Down But Not Out: Countering Digital Music Detractors
In its Jan. 23 assessment “Music Industry Braces for the Unthinkable,” The New York Times, citing research from UK-based trade group the International Federation of the Phonographic Industry (IFPI), reported that digital music sales rose a scant 6 percent on a global basis during 2010. To make matters worse, said the Times, the rate of increase in digital revenue last year — as well as during 2009 — was “approximately halved.” Assuming a continuation of that trend, digital sales would be lucky to reach $5 billion by the end of the current year — which, while representing roughly one-third of the overall music market, is still “many billions of dollars short of the amount needed to replace long-gone sales of compact discs,” said the Times.
Is digital really done for? Depends on who you ask. Commenting in the Times article, Mark Mulligan, media analyst at Forrester Research, put it bluntly: “Music’s first digital decade is behind us and what do we have? Not a lot of progress…we are at one of the most worrying stages yet for the industry. As things stand now, digital music has failed.”
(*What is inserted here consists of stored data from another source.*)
One subsystem of Lactobacillus rhamnosus strain 308 (Tjmoutinho/Lactobacillus), a genome-scale metabolic model of Lacticaseibacillus rhamnosus: 7 reactions and 9 genes.
The model file names no subsystems; reactions are grouped by the subsystem or pathway that their identifiers have in BiGG, VMH, KEGG or MetaCyc.

- ATP + Thiamin <=> AMP + TPP + H+ in the cytosol. ATP:thiamine diphosphotransferase (EC 2.7.6.2), encoded by 47715__SBML_DOTXSBML_DOT__peg_._69.
- ATP + H+ + Thiamine phosphate <=> ADP + TPP in the cytosol. ATP:thiamin-phosphate phosphotransferase (EC 2.7.4.16), encoded by 47715__SBML_DOTXSBML_DOT__peg_._1753.
- H2O + Thiamin => H+ + Toxopyrimidine + 4-Methyl-5--2-hydroxyethyl-thiazole in the cytosol. Thiamin hydrolase (EC 3.5.99.2), encoded by 47715__SBML_DOTXSBML_DOT__peg_._2995 or 47715__SBML_DOTXSBML_DOT__peg_._1738.
- ATP + Toxopyrimidine <=> ADP + H+ + 4-Amino-5-phosphomethyl-2-methylpyrimidine in the cytosol. ATP:4-amino-5-hydroxymethyl-2-methylpyrimidine 5-phosphotransferase (EC 2.7.1.49), encoded by 47715__SBML_DOTXSBML_DOT__peg_._270 or 47715__SBML_DOTXSBML_DOT__peg_._2990.
- ATP + H+ + 4-Amino-5-phosphomethyl-2-methylpyrimidine <=> ADP + 4-Amino-2-methyl-5-diphosphomethylpyrimidine in the cytosol. ATP:4-amino-2-methyl-5-phosphomethylpyrimidine phosphotransferase (EC 2.7.4.7), encoded by 47715__SBML_DOTXSBML_DOT__peg_._270 or 47715__SBML_DOTXSBML_DOT__peg_._2990.
- 4-Methyl-5--2-phosphoethyl-thiazole + 4-Amino-2-methyl-5-diphosphomethylpyrimidine <=> PPi + Thiamine phosphate in the cytosol. 2-methyl-4-amino-5-hydroxymethylpyrimidine-diphosphate:4-methyl-5-(2-phosphoethyl)-thiazole 2-methyl-4-aminopyridine-5-methenyltransferase (EC 2.5.1.3), encoded by 47715__SBML_DOTXSBML_DOT__peg_._2991.
- ATP + 4-Methyl-5--2-hydroxyethyl-thiazole <=> ADP + H+ + 4-Methyl-5--2-phosphoethyl-thiazole in the cytosol. ATP:4-methyl-5-(2-hydroxyethyl)-thiazole 2-phosphotransferase (EC 2.7.1.50), encoded by 47715__SBML_DOTXSBML_DOT__peg_._2992 or 47715__SBML_DOTXSBML_DOT__peg_._2993.

Genes: 47715__SBML_DOTXSBML_DOT__peg_._2991, 47715__SBML_DOTXSBML_DOT__peg_._270, 47715__SBML_DOTXSBML_DOT__peg_._2990, 47715__SBML_DOTXSBML_DOT__peg_._69, 47715__SBML_DOTXSBML_DOT__peg_._2995, 47715__SBML_DOTXSBML_DOT__peg_._1738, 47715__SBML_DOTXSBML_DOT__peg_._2992, 47715__SBML_DOTXSBML_DOT__peg_._2993, 47715__SBML_DOTXSBML_DOT__peg_._1753

Subsystem: Thiamine metabolism
Limonene and pinene degradation in Bacillus anthracis (strain A0248)
Subsystem of Path2Models BMID000000141854, a genome-scale metabolic model of Bacillus anthracis (strain A0248). It holds 4 reactions and 6 genes.
The model assigns no subsystems; reactions are grouped by the KEGG pathway of their KEGG reaction. Arrows are two-way because the pipeline did not curate directions.

reaction | equation | compartment | EC | gene rule | PMID
alpha-Pinene dehydrogenase | H2O + Myrtenol + an oxidized electron acceptor <-> AH2 + dioxygen + alpha-pinene | intracellular | 1.14.-.- | BAA_2693 or BAA_2698 | -
alpha-Pinene monooxygenase | H2O + pinocarveol <-> 2 H(+) + dioxygen + alpha-pinene + 2 e(-) | intracellular | 1.14.-.- | BAA_2693 or BAA_2698 | -
Aldehyde:NAD+ oxidoreductase | H2O + perillyl aldehyde + NAD(+) <-> 2 H(+) + NADH(2-) + perillate | intracellular | 1.2.1.3 | BAA_1364 or BAA_2893 or BAA_3638 | -
2,6-Dimethyl-5-methylene-3-oxo-heptanoyl-CoA C-acetyltransferase | CoA + 2,6-Dimethyl-5-methylene-3-oxo-heptanoyl-CoA <-> propionyl-CoA(4-) + 3-Isopropylbut-3-enoyl-CoA | intracellular | 2.3.1.- | BAA_1434 | -

Genes: BAA_2693, BAA_2698, BAA_1364, BAA_2893, BAA_3638, BAA_1434
* UDP-glucose <=> UDP-glucuronate. UDP-glucose + H2O + 2 NAD+ <=> UDP-glucuronate + 2 NADH + 2 H+ (R00286, EC 1.1.1.22). Catalysed by UDPglucose 6-dehydrogenase: K1Y77_08500, K1Y77_11100.
* O-Phospho-L-serine <=> L-Serine. O-Phospho-L-serine + H2O <=> L-Serine + Orthophosphate (R00582, EC 3.1.3.3). Catalysed by phosphoserine phosphatase: serB (K1Y77_10570).
* (R)-Lactate <=> Pyruvate. (R)-Lactate + NAD+ <=> Pyruvate + NADH + H+ (R00704, EC 1.1.1.28). Catalysed by D-lactate dehydrogenase: K1Y77_16370.
* Ethanol <=> Acetaldehyde. Ethanol + NADP+ <=> Acetaldehyde + NADPH + H+ (R00746, EC 1.1.1.2). Catalysed by alcohol dehydrogenase (NADP+): K1Y77_12185.
* Ethanol <=> Acetaldehyde. Ethanol + NAD+ <=> Acetaldehyde + NADH + H+ (R00754, EC 1.1.1.1). Catalysed by S-(hydroxymethyl)glutathione dehydrogenase / alcohol dehydrogenase: K1Y77_12830; alcohol dehydrogenase, propanol-preferring: adhP (K1Y77_13265); alcohol / (R,R)-butanediol / aldehyde dehydrogenase: K1Y77_04390.
* D-Fructose 1-phosphate <=> Glycerone phosphate. D-Fructose 1-phosphate <=> Glycerone phosphate + D-Glyceraldehyde (R02568, EC 4.1.2.13). Catalysed by fructose-bisphosphate aldolase, class II: fba.
* beta-D-Glucose <=> beta-D-Glucose 6-phosphate. ATP + beta-D-Glucose <=> ADP + beta-D-Glucose 6-phosphate (R01600, EC 2.7.1.2). Catalysed by glucokinase: glk (K1Y77_06650).
* alpha-D-Glucose <=> alpha-D-Glucose 6-phosphate. ATP + alpha-D-Glucose <=> ADP + alpha-D-Glucose 6-phosphate (R01786, EC 2.7.1.2). Catalysed by glucokinase: glk.
* D-Glucose 1-phosphate <=> alpha-D-Glucose 6-phosphate (R00959, EC 5.4.2.2). Catalysed by phosphoglucomutase: pgm (K1Y77_11080); phosphomannomutase / phosphoglucomutase: K1Y77_02280.
* Butanoyl-CoA <=> Crotonoyl-CoA. Butanoyl-CoA + NAD+ <=> Crotonoyl-CoA + NADH + H+ (R01171, EC 1.3.1.44). Catalysed by enoyl-[acyl-carrier protein] reductase / trans-2-enoyl-CoA reductase (NAD+): K1Y77_12395.
* Benzoyl phosphate <=> Benzoate. Benzoyl phosphate + H2O <=> Benzoate + Orthophosphate (R01421, EC 3.6.1.7). Catalysed by acylphosphatase: yccX (K1Y77_08585).
* Pyridoxamine <=> Pyridoxal. Pyridoxamine + H2O + Oxygen <=> Pyridoxal + Ammonia + Hydrogen peroxide (R01710, EC 1.4.3.5). Catalysed by pyridoxamine 5'-phosphate oxidase: pdxH (K1Y77_08345).
* Pyridoxine <=> Pyridoxal. Pyridoxine + Oxygen <=> Pyridoxal + Hydrogen peroxide (R01711, EC 1.4.3.5). Catalysed by pyridoxamine 5'-phosphate oxidase: pdxH.
* L-Homoserine <=> O-Phospho-L-homoserine. ATP + L-Homoserine <=> ADP + O-Phospho-L-homoserine (R01771, EC 2.7.1.39). Catalysed by homoserine kinase type II: K1Y77_02565.
One subsystem of YH_bin_27_pep (JianfengLiu1/Biohydrogen_GEMs_iMeta), a genome-scale metabolic model of an organism or community that the file does not name: 3 reactions and 2 genes.
The model file names no subsystems; reactions are grouped by the subsystem or pathway that their identifiers have in BiGG, VMH, KEGG or MetaCyc.

- H2O + 1D-myo-Inositol 1-phosphate => Myo-Inositol + Phosphate in the cytosol. Myo-inositol 1-phosphatase, no gene assigned.
- N-Acetyl-D-glucosamine 1-phosphate + UTP + H+ => Diphosphate + UDP-N-acetyl-D-glucosamine in the cytosol. UDP-N-acetylglucosamine diphosphorylase, encoded by YH_bin_27_GM000906.
- Phosphoenolpyruvate + UDP-N-acetyl-D-glucosamine => Phosphate + UDP-N-acetyl-3-O-(1-carboxyvinyl)-D-glucosamine in the cytosol. UDP-N-acetylglucosamine 1-carboxyvinyltransferase, encoded by YH_bin_27_GM001455.

Subsystem: Cell Wall/Membrane/Envelope Metabolism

Dig a little deeper into the IFPI findings (“Digital Music Report 2011”), however, and some bright spots begin to emerge. IFPI noted that several “cloud-based” music subscription plans — i.e., those that operate using a central network infrastructure — made significant gains during 2010, firmly establishing themselves in the market and among consumers. These plans typically use what IFPI refers to as the “freemium” model — that is, users may choose from either a free, advertising-supported plan, or a premium paid-for option. Where portable subscription plans of the past often worked with a set number of devices, emerging providers like Spotify, Vodafone and Deezer have addressed such compatibility issues by allowing users to access music through apps on smartphones and other connected devices. “This has vastly improved the quality and level of the consumer experience,” notes IFPI.
And because mobile devices are able to link to online servers in “the cloud,” the apps that run on them don’t require user-unfriendly consumer-facing digital rights management technology, or DRM.
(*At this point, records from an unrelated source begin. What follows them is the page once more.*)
- Thiosulfate <=> Sulfite. Thiosulfate + Cyanide ion <=> Sulfite + Thiocyanate (R01931, EC 2.8.1.1). Catalysed by thiosulfate/3-mercaptopyruvate sulfurtransferase: DS739_02040, DS739_06205.
- D-Glucose 1-phosphate <=> UDP-glucose. UTP + D-Glucose 1-phosphate <=> Diphosphate + UDP-glucose (R00289, EC 2.7.7.9). Catalysed by UTP--glucose-1-phosphate uridylyltransferase: galU (DS739_05825).
- UDP-glucose <=> UDP-glucuronate. UDP-glucose + H2O + 2 NAD+ <=> UDP-glucuronate + 2 NADH + 2 H+ (R00286, EC 1.1.1.22). Catalysed by UDPglucose 6-dehydrogenase: DS739_08985.
- O-Phospho-L-serine <=> L-Serine. O-Phospho-L-serine + H2O <=> L-Serine + Orthophosphate (R00582, EC 3.1.3.3). Catalysed by phosphoserine phosphatase: serB (DS739_09815).
- (R)-Lactate <=> Pyruvate. (R)-Lactate + NAD+ <=> Pyruvate + NADH + H+ (R00704, EC 1.1.1.28). Catalysed by D-lactate dehydrogenase (quinone): DS739_10175.
- Ethanol <=> Acetaldehyde. Ethanol + NADP+ <=> Acetaldehyde + NADPH + H+ (R00746, EC 1.1.1.2). Catalysed by alcohol dehydrogenase (NADP+): DS739_07990.
- Ethanol <=> Acetaldehyde. Ethanol + NAD+ <=> Acetaldehyde + NADH + H+ (R00754, EC 1.1.1.1). Catalysed by S-(hydroxymethyl)glutathione dehydrogenase / alcohol dehydrogenase: DS739_06585; alcohol dehydrogenase, propanol-preferring: DS739_00205, DS739_04535.
- D-Fructose 1-phosphate <=> Glycerone phosphate. D-Fructose 1-phosphate <=> Glycerone phosphate + D-Glyceraldehyde (R02568, EC 4.1.2.13). Catalysed by fructose-bisphosphate aldolase, class I: DS739_01445.
- D-Glucono-1,5-lactone <=> D-Gluconic acid. D-Glucono-1,5-lactone + H2O <=> D-Gluconic acid (R01519, EC 3.1.1.17). Catalysed by gluconolactonase: DS739_03060.
- D-Glucose 1-phosphate <=> alpha-D-Glucose 6-phosphate (R00959, EC 5.4.2.2). Catalysed by phosphoglucomutase: DS739_00095.
- Pyridoxamine <=> Pyridoxal. Pyridoxamine + H2O + Oxygen <=> Pyridoxal + Ammonia + Hydrogen peroxide (R01710, EC 1.4.3.5). Catalysed by pyridoxamine 5'-phosphate oxidase: pdxH (DS739_06000).
- Pyridoxine <=> Pyridoxal. Pyridoxine + Oxygen <=> Pyridoxal + Hydrogen peroxide (R01711, EC 1.4.3.5). Catalysed by pyridoxamine 5'-phosphate oxidase: pdxH.
- L-Homoserine <=> O-Phospho-L-homoserine. ATP + L-Homoserine <=> ADP + O-Phospho-L-homoserine (R01771, EC 2.7.1.39). Catalysed by homoserine kinase type II: DS739_10060.
- O-Phospho-L-homoserine <=> L-Threonine. O-Phospho-L-homoserine + H2O <=> L-Threonine + Orthophosphate (R01466, EC 4.2.3.1). Catalysed by threonine synthase: DS739_08520.
- L-Threonine <=> Glycine. L-Threonine <=> Glycine + Acetaldehyde (R00751, EC 4.1.2.48). Catalysed by threonine aldolase: DS739_02000.
- L-Homoserine <=> L-Aspartate 4-semialdehyde. L-Homoserine + NAD+ <=> L-Aspartate 4-semialdehyde + NADH + H+ (R01773, EC 1.1.1.3). Catalysed by homoserine dehydrogenase: DS739_10480.
- L-Homoserine <=> L-Aspartate 4-semialdehyde. L-Homoserine + NADP+ <=> L-Aspartate 4-semialdehyde + NADPH + H+ (R01775, EC 1.1.1.3). Catalysed by homoserine dehydrogenase: DS739_10480.
- L-Homoserine <=> O-Succinyl-L-homoserine. Succinyl-CoA + L-Homoserine <=> CoA + O-Succinyl-L-homoserine (R01777, EC 2.3.1.46). Catalysed by homoserine O-acetyltransferase/O-succinyltransferase: DS739_03160.
- (S)-Lactaldehyde <=> (S)-Lactate. (S)-Lactaldehyde + NAD+ + H2O <=> (S)-Lactate + NADH + H+ (R01446, EC 1.2.1.22). Catalysed by lactaldehyde dehydrogenase / glycolaldehyde dehydrogenase: DS739_02445.
- epsilon-Caprolactone <=> 6-Hydroxyhexanoic acid. epsilon-Caprolactone + H2O <=> 6-Hydroxyhexanoic acid (R03751, EC 3.1.1.17). Catalysed by gluconolactonase: DS739_03060.
- N-Succinyl-LL-2,6-diaminoheptanedioate <=> LL-2,6-Diaminoheptanedioate. N-Succinyl-LL-2,6-diaminoheptanedioate + H2O <=> Succinate + LL-2,6-Diaminoheptanedioate (R02734, EC 3.5.1.18). Catalysed by succinyl-diaminopimelate desuccinylase: DS739_03565.
- LL-2,6-Diaminoheptanedioate <=> meso-2,6-Diaminoheptanedioate (R02735, EC 5.1.1.7). Catalysed by diaminopimelate epimerase: DS739_12000.
- meso-2,6-Diaminoheptanedioate <=> L-Lysine. meso-2,6-Diaminoheptanedioate <=> L-Lysine + CO2 (R00451, EC 4.1.1.20). Catalysed by diaminopimelate decarboxylase: lysA (DS739_04555).
- 4-Hydroxyphenylglyoxylate <=> 4-Hydroxybenzaldehyde. 4-Hydroxyphenylglyoxylate <=> 4-Hydroxybenzaldehyde + CO2 (R02672, EC 4.1.1.7). Catalysed by benzoylformate decarboxylase: DS739_02065.
- O-Phospho-L-serine <=> 3-Phosphonooxypyruvate. O-Phospho-L-serine + 2-Oxoglutarate <=> 3-Phosphonooxypyruvate + L-Glutamate (R04173, EC 2.6.1.52). Catalysed by phosphoserine aminotransferase: DS739_00195.
- 2,3,4,5-Tetrahydrodipicolinate <=> (2S,4S)-4-Hydroxy-2,3,4,5-tetrahydrodipicolinate. 2,3,4,5-Tetrahydrodipicolinate + NAD+ + H2O <=> (2S,4S)-4-Hydroxy-2,3,4,5-tetrahydrodipicolinate + NADH + H+ (R04198, EC 1.17.1.8). Catalysed by 4-hydroxy-tetrahydrodipicolinate reductase: DS739_01555.
- 2,3,4,5-Tetrahydrodipicolinate <=> (2S,4S)-4-Hydroxy-2,3,4,5-tetrahydrodipicolinate. 2,3,4,5-Tetrahydrodipicolinate + NADP+ + H2O <=> (2S,4S)-4-Hydroxy-2,3,4,5-tetrahydrodipicolinate + NADPH + H+ (R04199, EC 1.17.1.8). Catalysed by 4-hydroxy-tetrahydrodipicolinate reductase: DS739_01555.
- Protoanemonin <=> cis-Acetylacrylate. Protoanemonin + H2O <=> cis-Acetylacrylate (R05510, EC 3.1.1.45). Catalysed by carboxymethylenebutenolidase: DS739_09045.
- 2,3,4,5-Tetrahydrodipicolinate <=> N-Succinyl-2-L-amino-6-oxoheptanedioate. Succinyl-CoA + 2,3,4,5-Tetrahydrodipicolinate + H2O <=> CoA + N-Succinyl-2-L-amino-6-oxoheptanedioate (R04365, EC 2.3.1.117). Catalysed by 2,3,4,5-tetrahydropyridine-2,6-dicarboxylate N-succinyltransferase: dapD (DS739_03560).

“This is a major development,” says Eliot Van Buskirk, editor-in-chief of Evolver.fm, a consumer-facing publication covering the music-app market. Rather than use decade-old CD-sales figures as “the benchmark for the entire history of the music industry,” Buskirk suggests that observers pay closer attention to the rapid growth of these newer, easier-to-use subscriptions, which, says Buskirk, “were only made possible by technologies that appeared within the last couple of years…and have yet to hit the mainstream the way the iPod and MP3 did during the past decade.”
Though demand for both free and paid subscription tiers rose dramatically during the past year — Spotify alone signed up some 750,000 paying subscribers across all of its regions — the market is nowhere near saturated: to date, only 16.5 percent of U.S.-based users buy their music online, according to a study by NPD Group (a similar report from research firm Harris Interactive found that only 14 percent of UK consumers purchase downloadable music).